I saw similar behavior on my 2 cpu Ultra 2 running Linux (Blackdown JVM 1.4.1 beta). It wasn't exclusively using 1 CPU but it almost always had just one java process constantly at 99% cpu utilization. I could perform certain operations that would cause another java process to be runnable.

From what I could tell it was the entity bean locking and CMR updates that caused this to happen. The operations I would perform to get another process running were using reporting functions that bypass entity beans (no way I'm going to try to use entity beans to report on 10,000 out of 3million entity beans).

My application has been painfully slow because of this so yesterday I completely stripped CMR from the system. This was very easy to do as I have ints as primary keys for all my objects and ejbCreate takes FooData and the CMR objects as parameters...
- Change setBar and getBar to set/return int
- Add getBarOb() to return the related object
- Remove CMR objects from ejbCreate and ejbPostCreate
- Fix uses of create to remove CMR objects and call appropriate FooData.set* methods instead
- Fix finder methods to take int instead of the object

The only tricky part was when I had a finder query that utilitized the CMR relationship to do cross table queries. In my instance I simply implemented the select in JDBC as a home method and returned the ints. Also, making sure to throw ObjectNotFoundException so I didn't have to change logic throughout the code.

This works well for simple data types (integer, real, string, etc) which are the same across DBs but not so well for things like boolean (I forcefully map String types to VARCHAR when I need to query them for reporting so that isn't an issue). I had a case where I had a CMR boolean field to check and I chose to leave the finder method intact and perform a check on the objects via getBarOb().getSomeFlag() on the results returned.

The short of this is I now have a load of 1.0 instead of 8 on my little box and application response is wonderful. The JVM is also less than 75M where it was around 280M (I set the heap at 256M). And both processors are being used (totaly java process load exceeds 1 cpu when needed).
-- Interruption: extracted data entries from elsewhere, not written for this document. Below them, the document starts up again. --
Purine biosynthesis in Liquorilactobacillus mali LM596

Genome GCF_009184705.1 (Bacilli); 16 of 20 orthologous groups present.

- PurF, Glutamine phosphoribosylpyrophosphate amidotransferase (COG0034; EC 2.4.2.14): LM596_RS03740 (WP_003688324.1, 485 aa)
  5-phospho-beta-D-ribosylamine + L-glutamate + diphosphate = 5-phospho-alpha-D-ribose 1-diphosphate + L-glutamine + H2O
- PurD, Phosphoribosylamine-glycine ligase (COG0151; EC 6.3.4.13): LM596_RS03760 (WP_003688316.1, 418 aa)
  5-phospho-beta-D-ribosylamine + glycine + ATP = N(1)-(5-phospho-beta-D-ribosyl)glycinamide + ADP + phosphate + H(+)
- PurN, Folate-dependent phosphoribosylglycinamide formyltransferase (COG0299; EC 2.1.2.2): LM596_RS03750 (WP_003688320.1, 193 aa)
  N(1)-(5-phospho-beta-D-ribosyl)glycinamide + (6R)-10-formyltetrahydrofolate = N(2)-formyl-N(1)-(5-phospho-beta-D-ribosyl)glycinamide + (6S)-5,6,7,8-tetrahydrofolate + H(+)
- PurL1, Phosphoribosylformylglycinamidine (FGAM) synthase, synthetase domain (COG0046; EC 6.3.5.3): LM596_RS03735 (WP_003688326.1, 739 aa)
  N(2)-formyl-N(1)-(5-phospho-beta-D-ribosyl)glycinamide + L-glutamine + ATP + H2O = 2-formamido-N(1)-(5-O-phospho-beta-D-ribosyl)acetamidine + L-glutamate + ADP + phosphate + H(+)
- PurL2, Phosphoribosylformylglycinamidine (FGAM) synthase, glutamine amidotransferase domain (COG0047; EC 6.3.5.3): LM596_RS03730 (WP_003688330.1, 229 aa)
  N(2)-formyl-N(1)-(5-phospho-beta-D-ribosyl)glycinamide + L-glutamine + ATP + H2O = 2-formamido-N(1)-(5-O-phospho-beta-D-ribosyl)acetamidine + L-glutamate + ADP + phosphate + H(+)
- PurS, Phosphoribosylformylglycinamidine (FGAM) synthase, PurS subunit (COG1828; EC 6.3.5.3): LM596_RS03725 (WP_003688332.1, 82 aa)
  N(2)-formyl-N(1)-(5-phospho-beta-D-ribosyl)glycinamide + L-glutamine + ATP + H2O = 2-formamido-N(1)-(5-O-phospho-beta-D-ribosyl)acetamidine + L-glutamate + ADP + phosphate + H(+)
- PurM, Phosphoribosylaminoimidazole (AIR) synthetase (COG0150; EC 6.3.3.1): LM596_RS03745 (WP_003688322.1, 345 aa)
  2-formamido-N(1)-(5-O-phospho-beta-D-ribosyl)acetamidine + ATP = 5-amino-1-(5-phospho-beta-D-ribosyl)imidazole + ADP + phosphate + H(+)
- PurK, Phosphoribosylaminoimidazole carboxylase (NCAIR synthetase) (COG0026; EC 6.3.4.18): LM596_RS02060 (WP_050901472.1, 392 aa), LM596_RS03710 (WP_010077682.1, 373 aa)
  5-amino-1-(5-phospho-beta-D-ribosyl)imidazole + hydrogencarbonate + ATP = 5-carboxyamino-1-(5-phospho-D-ribosyl)imidazole + ADP + phosphate + 2 H(+)
- PurE, Phosphoribosylcarboxyaminoimidazole (NCAIR) mutase (COG0041; EC 5.4.99.18): LM596_RS03705 (WP_010077681.1, 162 aa)
  5-carboxyamino-1-(5-phospho-D-ribosyl)imidazole + H(+) = 5-amino-1-(5-phospho-D-ribosyl)imidazole-4-carboxylate
- PurC, Phosphoribosylaminoimidazole-succinocarboxamide (SAICAR) synthase (COG0152; EC 6.3.2.6): LM596_RS03720 (WP_003688334.1, 239 aa)
  5-amino-1-(5-phospho-D-ribosyl)imidazole-4-carboxylate + L-aspartate + ATP = (2S)-2-[5-amino-1-(5-phospho-beta-D-ribosyl)imidazole-4-carboxamido]succinate + ADP + phosphate + 2 H(+)
- PurB, Adenylosuccinate lyase (COG0015; EC 4.3.2.2): LM596_RS03715 (WP_010077683.1, 431 aa)
  (1) N(6)-(1,2-dicarboxyethyl)-AMP = fumarate + AMP. (2) (2S)-2-[5-amino-1-(5-phospho-beta-D-ribosyl)imidazole-4-carboxamido]succinate = 5-amino-1-(5-phospho-beta-D-ribosyl)imidazole-4-carboxamide + fumarate
- PurH, Phosphoribosylaminoimidazolecarboxamide formyltransferase (AICAR transformylase) (COG0138; EC 2.1.2.3): LM596_RS03755 (WP_003688318.1, 512 aa)
  (6R)-10-formyltetrahydrofolate + 5-amino-1-(5-phospho-beta-D-ribosyl)imidazole-4-carboxamide = 5-formamido-1-(5-phospho-D-ribosyl)imidazole-4-carboxamide + (6S)-5,6,7,8-tetrahydrofolate
- PurA, Adenylosuccinate synthase (COG0104; EC 6.3.4.4): LM596_RS00075 (WP_010078003.1, 430 aa)
  IMP + L-aspartate + GTP = N(6)-(1,2-dicarboxyethyl)-AMP + GDP + phosphate + 2 H(+)
- GuaB, IMP dehydrogenase/GMP reductase (COG0516; EC 1.1.1.205): LM596_RS03570 (WP_003688049.1, 325 aa), LM596_RS10775 (WP_010078124.1, 494 aa)
  IMP + NAD(+) + H2O = XMP + NADH + H(+)
- GuaA1, GMP synthase, glutamine amidotransferase domain (COG0518; EC 6.3.5.2): LM596_RS01310 (WP_003689292.1, 517 aa)
  XMP + L-glutamine + ATP + H2O = GMP + L-glutamate + AMP + diphosphate + 2 H(+)
- GuaA2, GMP synthase, PP-ATPase domain/subunit (COG0519; EC 6.3.5.2): LM596_RS01310 (WP_003689292.1, 517 aa)
  XMP + L-glutamine + ATP + H2O = GMP + L-glutamate + AMP + diphosphate + 2 H(+)
Not found in this genome: PurT (COG0027), PurU (COG0788), PurP (COG1759), PurO (COG3363)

BTW has anyone else noticed Sun JVM 1.4.1 corrupting the heap and crashing on x86 Linux?

Brian Macy

Fredrik Lindgren wrote:
This could also be due to synchronization somewhere in your code. Something to look for is heavy usage of System.out. Writing using System.out is synchronized and can be really slow if you have the console open.
I've seen this once on a really powerful AIX cluster (Jboss was not part of that setup though) When tracking the problem we added more trace messages to System.out. That did not help :-)

I hope this helped

/Fredrik Lindgren

Alwyn Schoeman wrote:

I get the idea that this is Sparc specific problem, anyone with sparc
success?

On Fri, Oct 11, 2002 at 09:25:24AM +0200, [EMAIL PROTECTED] wrote:

Jboss (3.0.2 at least) is using both of our 2 CPUs on 2.2.* SuSE kernel on intel.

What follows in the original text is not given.